Want to live forever? Science may have answers
Science fiction writers and moviemakers have long been obsessed with it, and so have scientists. Immortality, the fountain of youth or extending our life expectancy is being talked about like never before. We all want and need love and money, but having a longer life expectancy is now firmly on the agenda.
Chasing the fountain of youth
In science fiction writing, it even has its own sub-genre. Immortality fiction has existed since the 1940s and includes novels such as Holy Fire by Bruce Stirling or The World of Null-A by A.E.van Vogt, written in 1945. And what about the movies? Remember Highlander and Death Becomes Her to name just a few, or Black Mirror, which often refers to the horror of living forever.
Big money steps in
Fast forward to the corporate world and Elon Musk. The Wall Street Journal reported in 2016 that the billionaire entrepreneur had founded Neuralink, a company that’s working on merging computers with human brains. And he’s not alone. Silicon Valley entrepreneur Bryan Johnson has set up neuroscience start-up Kernel to build a “non-invasive mind/body/machine interface (MBMI) to radically improve and expand human cognition.” Or Larry Page, former CEO of Google and current CEO of Alphabet, who founded Californian Life Company (Calico) an anti-aging research center, with a reported $750m investment from Google.

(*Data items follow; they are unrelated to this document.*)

Gja3 (MGI:MGI:95714)
GO-CAM causal activity model. Organism: Mus musculus.

Other statements:
- Gja3 (located in gap junction) [direct assay: PMID 11786642]
- Gja3 (located in plasma membrane (part of primary lens fiber)) [direct assay: PMID 9620080]
Caption: Striosomal D1 Dopamine Signaling in Dystonia and Obsessive-Compulsive Disorder (OCD). (A) A hypothetical role of the prefronto-striosomal network in dystonia and OCD. The presented diagram provides a simplified representation of the mechanisms by which the cortico-striatal circuit governs the selection of mental and motor actions. Medium spiny neurons that express D1-type dopamine receptors (D1-MSNs) in the striatal striosomes (S) receive cortico-striatal inputs predominantly from the limbic-associated prefrontal cortex. These D1-MSNs constitute the striosomal D1 output pathway (D1-Path) to the basal ganglia output nuclei, specifically the globus pallidus internus (GPi) and substantia nigra pars reticulata (SNr). Additionally, striosomal D1-MSNs receive dopaminergic signals via the mesostriatal pathway. Within the parallel and interacting cortico-striatal-thalamo-cortical loops, the putamen (PUT) is involved in the sensorimotor circuit, whereas the caudate nucleus (CN) is associated with cognitive functions. Consequently, alterations in the activity of striosomal D1-MSNS within the PUT may disrupt specific mechanisms related to “motor” action selection, potentially leading to the development of dystonia. Conversely, changes in the activity of striosomal D1-MSNs within the CN may hinder specific mechanisms associated with “mental” action selection, potentially contributing to the manifestation of OCD. (B) The therapeutic mechanisms for idiopathic dystonia and OCD. The diagram provided delineates a theoretical model that elucidates the mechanisms through which low doses of L-DOPA and chlorpromazine (CPZ) exert therapeutic effects in treating idiopathic dystonia and OCD. D1-type dopamine receptors (D1Rs) are heavily enriched in the striosome, but not the matrix, compartment of the human neostriatum. Consequently, the administration of low doses of L-DOPA may selectively affect D1R-expressing medium spiny neurons (D1-MSNs) situated within the striosomes due to its D1 agonistic properties. The activation of D1Rs induces an increase in cyclic adenosine monophosphate (cAMP) production via the olfactory-type G-protein α subunit (Gα), thereby enhancing the activity of the striosomal D1-MSNs. Moreover, the concurrent use of low doses of CPZ may synergistically enhance the D1-agonistic effects of L-DOPA on the activity of striosomal D1-MSNs. This phenomenon occurs because low-dose D2 antagonists, such as CPZ, primarily target presynaptic D2-type dopamine receptors (D2Rs), also known as D2R autoreceptors, located on the mesostriatal axon terminals. This targeting mechanism facilitates increased dopamine release in the striatum, thereby enhancing overall striatal dopaminergic activity. Therefore, the combined use of low doses of L-DOPA and CPZ represents a novel pharmacological strategy for the treatment of idiopathic dystonia and OCD by augmenting the activity of striosomal D1-MSNs
Paper: Therapeutic effects of striatal dopaminergic modulation on idiopathic dystonia and OCD in humans: insights from the striosome hypothesis. Shinichi Matsumoto, et al. Front Hum Neurosci. 2025;19(NA). PMC12405262, F2
Pathway figure: Striosomal D1 Dopamine Signaling in Dystonia and Obsessive-Compulsive Disorder (OCD)
Left side:
- (18R)-hydroxy-(5Z,8Z,11Z,14Z,16E)-eicosapentaenoate [18(R)-HEPE(1−)]: CHEBI:90818; formula C20H29O3, charge -1; SMILES CC[C@@H](O)/C=C/C=C\C/C=C\C/C=C\C/C=C\CCCC(=O)[O-]
- O2 [dioxygen]: CHEBI:15379; formula O2, charge 0; SMILES O=O
Right side:
- (5S)-hydroperoxy-(18R)-hydroxy-(6E,8Z,11Z,14Z,16E)-eicosapentaenoate [5(S)-hydroperoxy-18(R)-hydroxy-(6E,8Z,11Z,14Z,16E)-icosapentaenoate]: CHEBI:132218; formula C20H29O5, charge -1; SMILES CC[C@@H](O)/C=C/C=C\C/C=C\C/C=C\C=C\[C@H](CCCC(=O)[O-])OO
Reaction SMILES (left to right): CC[C@@H](O)/C=C/C=C\C/C=C\C/C=C\C/C=C\CCCC(=O)[O-].O=O>>CC[C@@H](O)/C=C/C=C\C/C=C\C/C=C\C=C\[C@H](CCCC(=O)[O-])OO
Status: approved, chemically balanced.

Enzymes curated in Swiss-Prot (4 proteins, 4 organisms):
- Homo sapiens (Human): ALOX5, Polyunsaturated fatty acid 5-lipoxygenase (P09917; physiological direction left-to-right; experimental; PMID:21206090)
- Mesocricetus auratus (Golden hamster): ALOX5, Polyunsaturated fatty acid 5-lipoxygenase (P51399; physiological direction left-to-right; by similarity)
- Mus musculus (Mouse): Alox5, Polyunsaturated fatty acid 5-lipoxygenase (P48999; physiological direction left-to-right; by similarity)
- Rattus norvegicus (Rat): Alox5, Polyunsaturated fatty acid 5-lipoxygenase (P12527; physiological direction left-to-right; by similarity)

Literature: PMID:21206090

These participants make up RHEA:51968: (18R)-hydroxy-(5Z,8Z,11Z,14Z,16E)-eicosapentaenoate + O2 = (5S)-hydroperoxy-(18R)-hydroxy-(6E,8Z,11Z,14Z,16E)-eicosapentaenoate
Cross-references: Reactome R-HSA-9018863.3
iAF1260b: Transport, Outer Membrane Porin (part 2 of 2)
Organism: Escherichia coli str. K-12 substr. MG1655
248 reactions and 7 genes.
The model file names no subsystems; reactions are grouped by the subsystem or pathway that their identifiers have in BiGG, VMH, KEGG or MetaCyc.

124. Glycerol-2-phosphate transport via diffusion (extracellular to periplasm)
   Glycerol 2-phosphate [extracellular space] <-> Glycerol 2-phosphate [periplasm]
   Genes: ompC [b2215] or ompN [b1377] or phoE [b0241] or ompF [b0929]

125. Glycerol-3-phosphate transport via diffusion (extracellular to periplasm)
   Glycerol 3-phosphate [extracellular space] <-> Glycerol 3-phosphate [periplasm]
   Genes: phoE [b0241] or ompC [b2215] or ompN [b1377] or ompF [b0929]

126. D-glycerate transport via diffusion (extracellular to periplasm)
   (R)-Glycerate [extracellular space] <-> (R)-Glycerate [periplasm]
   Genes: ompF [b0929] or ompN [b1377] or ompC [b2215] or phoE [b0241]

127. Guanosine transport via diffusion (extracellular to periplasm)
   Guanosine [extracellular space] <-> Guanosine [periplasm]
   Genes: ompF [b0929] or ompC [b2215] or ompN [b1377] or phoE [b0241]

128. Glutathione (ox) transport via diffusion (extracellular to periplasm)
   Oxidized glutathione [extracellular space] <-> Oxidized glutathione [periplasm]
   Genes: ompF [b0929] or phoE [b0241] or ompC [b2215] or ompN [b1377]

129. Glutathione transport via diffusion (extracellular to periplasm)
   Reduced glutathione [extracellular space] <-> Reduced glutathione [periplasm]
   Genes: ompN [b1377] or ompC [b2215] or phoE [b0241] or ompF [b0929]

130. Glycolate transport via diffusion (extracellular to periplasm)
   Glycolate [extracellular space] <-> Glycolate [periplasm]
   Genes: ompF [b0929] or ompN [b1377] or ompC [b2215] or phoE [b0241]

131. Glycerol transport via diffusion (extracellular to periplasm)
   Glycerol [extracellular space] <-> Glycerol [periplasm]
   Genes: ompF [b0929] or ompN [b1377] or ompC [b2215] or phoE [b0241]

132. GTP transport via diffusion (extracellular to periplasm)
   GTP [extracellular space] <-> GTP [periplasm]
   Genes: ompF [b0929] or phoE [b0241] or ompN [b1377] or ompC [b2215]

133. Glycine transport via diffusion (extracellular to periplasm)
   Glycine [extracellular space] <-> Glycine [periplasm]
   Genes: ompC [b2215] or ompN [b1377] or phoE [b0241] or ompF [b0929]

134. Hydrogen peroxide transport via diffusion (external)
   Hydrogen peroxide [extracellular space] <-> Hydrogen peroxide [periplasm]
   Genes: phoE [b0241] or ompN [b1377] or ompF [b0929] or ompC [b2215]

135. H2O transport via diffusion (extracellular to periplasm)
   H2O [extracellular space] <-> H2O [periplasm]
   Genes: ompG [b1319] or ompA [b0957] or ompF [b0929] or spontaneous or ompC [b2215] or ompL [b3875] or ompN [b1377] or phoE [b0241]

136. GMP transport via diffusion (extracellular to periplasm)
   GMP [extracellular space] <-> GMP [periplasm]
   Genes: ompF [b0929] or ompC [b2215] or ompN [b1377] or phoE [b0241]

137. H2s transport via diffusion (extracellular to periplasm)
   Hydrogen sulfide [extracellular space] <-> Hydrogen sulfide [periplasm]
   Genes: ompF [b0929] or ompC [b2215] or ompN [b1377] or phoE [b0241]

138. Hydrogen transport via diffusion (extracellular to periplasm)
   Hydrogen [extracellular space] <-> Hydrogen [periplasm]
   Genes: ompC [b2215] or ompN [b1377] or phoE [b0241] or ompF [b0929]

139. Mercury (Hg+2) transport via diffusion (extracellular to periplasm)
   Mercury charged 2 [extracellular space] <-> Mercury charged 2 [periplasm]
   Genes: phoE [b0241] or ompN [b1377] or ompC [b2215] or ompF [b0929]

140. 3-hydroxycinnamic acid transport via diffusion (extracellular to periplasm)
   3-hydroxycinnamic acid [extracellular space] <-> 3-hydroxycinnamic acid [periplasm]
   Genes: ompC [b2215] or ompN [b1377] or phoE [b0241] or ompF [b0929]

141. L-histidine transport via diffusion (extracellular to periplasm)
   L-Histidine [extracellular space] <-> L-Histidine [periplasm]
   Genes: ompN [b1377] or ompC [b2215] or phoE [b0241] or ompF [b0929]

142. L-homoserine transport via diffusion (extracellular to periplasm)
   L-Homoserine [extracellular space] <-> L-Homoserine [periplasm]
   Genes: ompF [b0929] or ompN [b1377] or ompC [b2215] or phoE [b0241]

143. 3-(3-hydroxyphenyl)propionate transport via diffusion (extracellular to periplasm)
   3-(3-hydroxy-phenyl)propionate [extracellular space] <-> 3-(3-hydroxy-phenyl)propionate [periplasm]
   Genes: ompF [b0929] or phoE [b0241] or ompC [b2215] or ompN [b1377]

144. Isethionate transport via diffusion (extracellular to periplasm)
   Isethionic acid [extracellular space] <-> Isethionic acid [periplasm]
   Genes: ompF [b0929] or phoE [b0241] or ompC [b2215] or ompN [b1377]

145. Hexanoate transport via diffusion (extracellular to periplasm)
   Hexanoate (n-C6:0) [extracellular space] <-> Hexanoate (n-C6:0) [periplasm]
   Genes: ompF [b0929] or ompC [b2215] or ompN [b1377] or phoE [b0241]

146. Hypoxanthine transport via diffusion (extracellular to periplasm)
   Hypoxanthine [extracellular space] <-> Hypoxanthine [periplasm]
   Genes: phoE [b0241] or ompC [b2215] or ompN [b1377] or ompF [b0929]
Reaction: H2O + Inositol 4,5,6-trisphosphate <-> Phosphate + Inositol 4,6-bisphosphate (SABIO-RK)

Schizosaccharomyces pombe: phosphoinositide 5-phosphatase (EC 3.1.3.36), syj1 (O43001). Source: Comparative mechanistic and substrate specificity study of inositol polyphosphate 5-phosphatase Schizosaccharomyces pombe Synaptojanin and SHIP2 (PMID 15316017).
  Inositol 4,5,6-trisphosphate + H2O => Phosphate + Inositol 4,6-bisphosphate; cofactor Mg2+
  values for wildtype, pH 7.4, 30.0 °C: kcat/Km(Inositol 4,5,6-trisphosphate) 7.9e+04 M^-1 s^-1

These entrepreneurs are leaping into the neuroscience arena and taking a corporate approach to extending and improving our life expectancy. And scientists are increasingly vocal about this prospect, too.
Stanford University neuroscientist and Kernel advisor David Eagleman doesn’t believe, however, that implanting a computer into a healthy human brain is the way to go. Namely, because of the obvious risks of infection or death. However, he and other scientists at Kernel are looking at devices that work like implanted devices used to treat conditions like Parkinson’s or epilepsy. And at IBM, researchers are already analyzing what the brain does when a person has an epileptic fit.
What Kernel and Neurolink are apparently concentrating on is looking at similar devices and gathering data on long term neurological conditions. It’s a way of trying to understand better how our brains work and trying to make them healthier and boost intelligence and memory.
Elon Musk spoke at the Code tech conference back in 2016. He believes humans are already merging with technology because we depend so much on modern gadgets. But we’re falling behind and need to give the human brain an electronic layer that works with artificial intelligence. The benign situation with ultra-intelligent AI is that we would be so far below in intelligence we’d be like a pet or a house cat. I don’t love the idea of being a house cat.” However, Eagleman is clear that this cannot involve implanting devices in a healthy brain.
Scientists at the Feinstein Institute of Medical Research are also looking at developing technology to treat disease. Their vice president of advanced engineering and technology, Chad Bouton, warned against unnecessary invasive surgery.
None of these ideas are new, however. As early as 2004, PayPal founder Peter Thiel sat down with scientists to talk about whether or not death is an inevitability or merely a problem technology and science can work together to solve.
Whatever the answer is, it’s clear that increasing numbers of seriously wealthy entrepreneurs are using their millions to transform scientific research into prolonging the average life expectancy. However, scary as it may sound, the more we understand the brain, the more likely it is we can combat disease and develop DNA to enable people to live longer and better.